Part is intervale and part upland.
The uplands do not yield such good crops
because there is a slight infusion of alkali in the surface soil, which
subsoil ploughing would probably do away with.
In the evening the Secretary held Divine
service in "the ball room" of the Fort. About fifty men, most of them
'employed about the post, were present. There were also some miners who
had recently arrived from Peace River, and whose reports of the Ominica
gold-mines were not very encouraging. The men who wash the Saskatchewan
sand bars for gold make on an average four dollars per day, but that does
not satisfy them; five dollars a day is called "wages." This year there
are only fifteen miners on the Saskatchewan.
Three or four intend starting to-morrow for
the Red Deer, a tributary of the Bow River, in some canyons of which
heavier grains of gold than usual have been found.
On the North Saskatchewan the gold miners or
washers range up and down for about one hundred and thirty miles, Edmonton
being the central point of this distance. It was for a long time supposed
that all the gold in the Saskatchewan and the other rivers—in the same
longitude—came from the Rocky Mountains, and these were diligently
'prospected' near their sources. But not a trace of gold has been found
there, and it is now thought more probable that a stratum of gold-bearing
quartz extends across the country, some distance on the west side of the
mountains. "Float" silver is also found in some of the rivers, but not in
sufficient quantities to encourage prospecting.
This seems the proper place, before going on
with our diary, for some general observations on the country, between the
North-west Angle of the lake of the Woods and Edmonton; particularly with
a view to its capabilities as a great field for colonization. We can speak
positively only of what we saw, and that includes a very narrow strip. All
admit that the line of our route does not show the best land, however much
they differ as to the quantity that is available for settlement. Some
observers, long resident in the country, declare that the fertile belt
practically means the whole distance between the North and South
Saskatchewan, and other vast regions to the east, north, and west,
especially a broad belt along the bases of the Rocky Mountains to the
south of Edmonton, two hundred miles long by fifty broad, the home of the
Blackfeet, and pronounced by many to be the garden of the North-west.

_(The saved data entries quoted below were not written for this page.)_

- Ppp2r2d (101828589): serine/threonine-protein phosphatase 2A 55 kDa regulatory subunit B delta isoform [K04354]
- Fgf16 (101828598): fibroblast growth factor 16 [K04358]
- Rps6kb2 (101828677): ribosomal protein S6 kinase beta-2 isoform X1 [K04688; EC 2.7.11.1]
- Fgf7 (101828703): fibroblast growth factor 7 [K04358]
- Fgfr4 (101828736): LOW QUALITY PROTEIN: fibroblast growth factor receptor 4 [K05095; EC 2.7.10.1]
- Pik3cd (101828739): phosphatidylinositol 4,5-bisphosphate 3-kinase catalytic subunit delta isoform isoform X4 [K00922; EC 2.7.1.153]
- Vegfc (101828877): vascular endothelial growth factor C isoform X1 [K05449]
- Ppp2r3a (101828903): serine/threonine-protein phosphatase 2A regulatory subunit B'' subunit alpha isoform X1 [K11583]
- Erbb3 (101828925): receptor tyrosine-protein kinase erbB-3 isoform X1 [K05084; EC 2.7.10.1]
- Ibsp (101829002): bone sialoprotein 2 precursor [K06253]
- Pik3r2 (101829045): phosphatidylinositol 3-kinase regulatory subunit beta isoform X2 [K02649]
- Ghr (101829135): growth hormone receptor isoform X1 [K05080]
- Ppp2r1b (101829513): serine/threonine-protein phosphatase 2A 65 kDa regulatory subunit A beta isoform isoform X7 [K03456]
- Tnn (101829520): tenascin-N [K06252]
- Spp1 (101829539): osteopontin precursor [K06250]
- Ccnd3 (101829610): G1/S-specific cyclin-D3 isoform X1 [K10152]
- Pdgfc (101829713): platelet-derived growth factor C [K05450]
- Itga4 (101829758): integrin alpha-4 [K06483]
- Hsp90aa1 (101829781): heat shock protein HSP 90-alpha [K04079]
- Hgf (101829822): hepatocyte growth factor isoform X1 [K05460]
- Sgk1 (101829943): serine/threonine-protein kinase Sgk1 isoform X2 [K13302; EC 2.7.11.1]
- Angpt1 (101829973): angiopoietin-1 isoform X1 [K05465]
- Itga5 (101830043): integrin alpha-5 [K06484]
- Rxra (101830118): retinoic acid receptor RXR-alpha [K08524]
- Prkaa1 (101830211): 5'-AMP-activated protein kinase catalytic subunit alpha-1 isoform X1 [K07198; EC 2.7.11.31]
- Gng4 (101830234): guanine nucleotide-binding protein G(I)/G(S)/G(O) subunit gamma-4 [K04541]
- Fgf8 (101830284): fibroblast growth factor 8 isoform X3 [K04358]
- Col2a1 (101830308): collagen alpha-1(II) chain [K19719]
- Ppp2r2b (101830321): serine/threonine-protein phosphatase 2A 55 kDa regulatory subunit B beta isoform isoform X1 [K04354]
- Egf (101830366): pro-epidermal growth factor [K04357]
- Ppp2r5c (101830588): serine/threonine-protein phosphatase 2A 56 kDa regulatory subunit gamma isoform isoform X1 [K11584]
- Lamc1 (101830595): laminin subunit gamma-1 [K05635]
- Syk (101830753): tyrosine-protein kinase SYK isoform X1 [K05855; EC 2.7.10.2]
- Col6a1 (101830761): collagen alpha-1(VI) chain precursor [K06238]
- Ppp2r2a (101830872): serine/threonine-protein phosphatase 2A 55 kDa regulatory subunit B alpha isoform [K04354]
- Pkn2 (101830898): serine/threonine-protein kinase N2 isoform X1 [K23691; EC 2.7.11.13]
- Lamb1 (101830978): laminin subunit beta-1 [K05636]
- Map2k1 (101831139): dual specificity mitogen-activated protein kinase kinase 1 isoform X1 [K04368; EC 2.7.12.2]
- Rela (101831177): transcription factor p65 isoform X1 [K04735]
- Epha2 (101831253): LOW QUALITY PROTEIN: ephrin type-A receptor 2 [K05103; EC 2.7.10.1]
- Col9a1 (101831281): LOW QUALITY PROTEIN: collagen alpha-1(IX) chain [K08131]
- Reln (101831344): reelin isoform X1 [K06249; EC 3.4.21.-]
- 101831400: phosphatidylinositol 3-kinase regulatory subunit gamma isoform X1 [K02649]
- Il2rb (101831461): interleukin-2 receptor subunit beta isoform X1 [K05069]
- Erbb4 (101831481): receptor tyrosine-protein kinase erbB-4 isoform X1 [K05085; EC 2.7.10.1]
- Fgf18 (101831487): fibroblast growth factor 18 [K04358]
- Pck1 (101831496): phosphoenolpyruvate carboxykinase, cytosolic [GTP] [K01596; EC 4.1.1.32]
- Mlst8 (101831693): target of rapamycin complex subunit LST8 isoform X1 [K08266]
- Atf6b (101831726): cyclic AMP-dependent transcription factor ATF-6 beta isoform X1 [K09049]
- Ppp2r5e (101831755): serine/threonine-protein phosphatase 2A 56 kDa regulatory subunit epsilon isoform [K11584]
- Myb (101831817): transcriptional activator Myb isoform X1 [K09420]
- Jak2 (101831977): tyrosine-protein kinase JAK2 [K04447; EC 2.7.10.2]
- Itga8 (101832049): integrin alpha-8 [K06584]
- Irs1 (101832053): insulin receptor substrate 1 [K16172]
- Nr4a1 (101832083): nuclear receptor subfamily 4 group A member 1 [K04465]
- Gnb2 (101832216): guanine nucleotide-binding protein G(I)/G(S)/G(T) subunit beta-2 [K04537]
- Pdgfa (101832477): platelet-derived growth factor subunit A isoform X2 [K04359]
- Ntf3 (101832672): neurotrophin-3 [K04356]
- Artn (101832755): artemin [K25415]
- Gys2 (101832797): glycogen [starch] synthase, liver [K00693; EC 2.4.1.11]
- Col4a2 (101832813): LOW QUALITY PROTEIN: collagen alpha-2(IV) chain [K06237]
- 101832863: serine/threonine-protein kinase Sgk3 [K13304; EC 2.7.11.1]
- Ywhaz (101832892): 14-3-3 protein zeta/delta [K16197]
- Cdc37 (101832910): hsp90 co-chaperone Cdc37 [K09554]
- Mdm2 (101833011): E3 ubiquitin-protein ligase Mdm2 [K06643; EC 2.3.2.27]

Others maintain that, as far as the Saskatchewan country is concerned,
only a narrow belt along such rivers as the Battle, Vermillion, and Red
Deer can be cultivated with success. It is not necessary to decide between
those views now. We know on the authority of Captain Palliser, who crossed
and re-crossed the plains several times, that the central American desert
does extend a short way into British Territory forming a triangle, having
for its base the forty-ninth parallel from longitude 100° to 114°W., with
its apex reaching to the fifty-second parallel of latitude. But the first
emigrants will select land along the courses of streams, especially the
navigable rivers, and they will soon find out all about the intervening
districts. Speaking
generally of Manitoba and our North-west, along the line we travelled, it
is impossible to doubt that it is one of the finest pasture countries in
the world, and that a great part of it is well adapted for cereals. The
climatological conditions are favourable for both stock raising and grain
producing. The spring is nearly as early as in Ontario; the summer is more
humid and therefore the grains, grasses, and root crops grow better; the
autumn bright and cloudless, the very weather for harvesting; and the
winter has less snow and fewer snow-storms and though, in many parts
colder, it is healthy and pleasant because of the still dry air, the
cloudless sky, and bright sun. The soil is almost everywhere a peaty or
sandy loam resting on clay. Its only fault is that it is too rich. Crop
after crop is raised without fallow or manure.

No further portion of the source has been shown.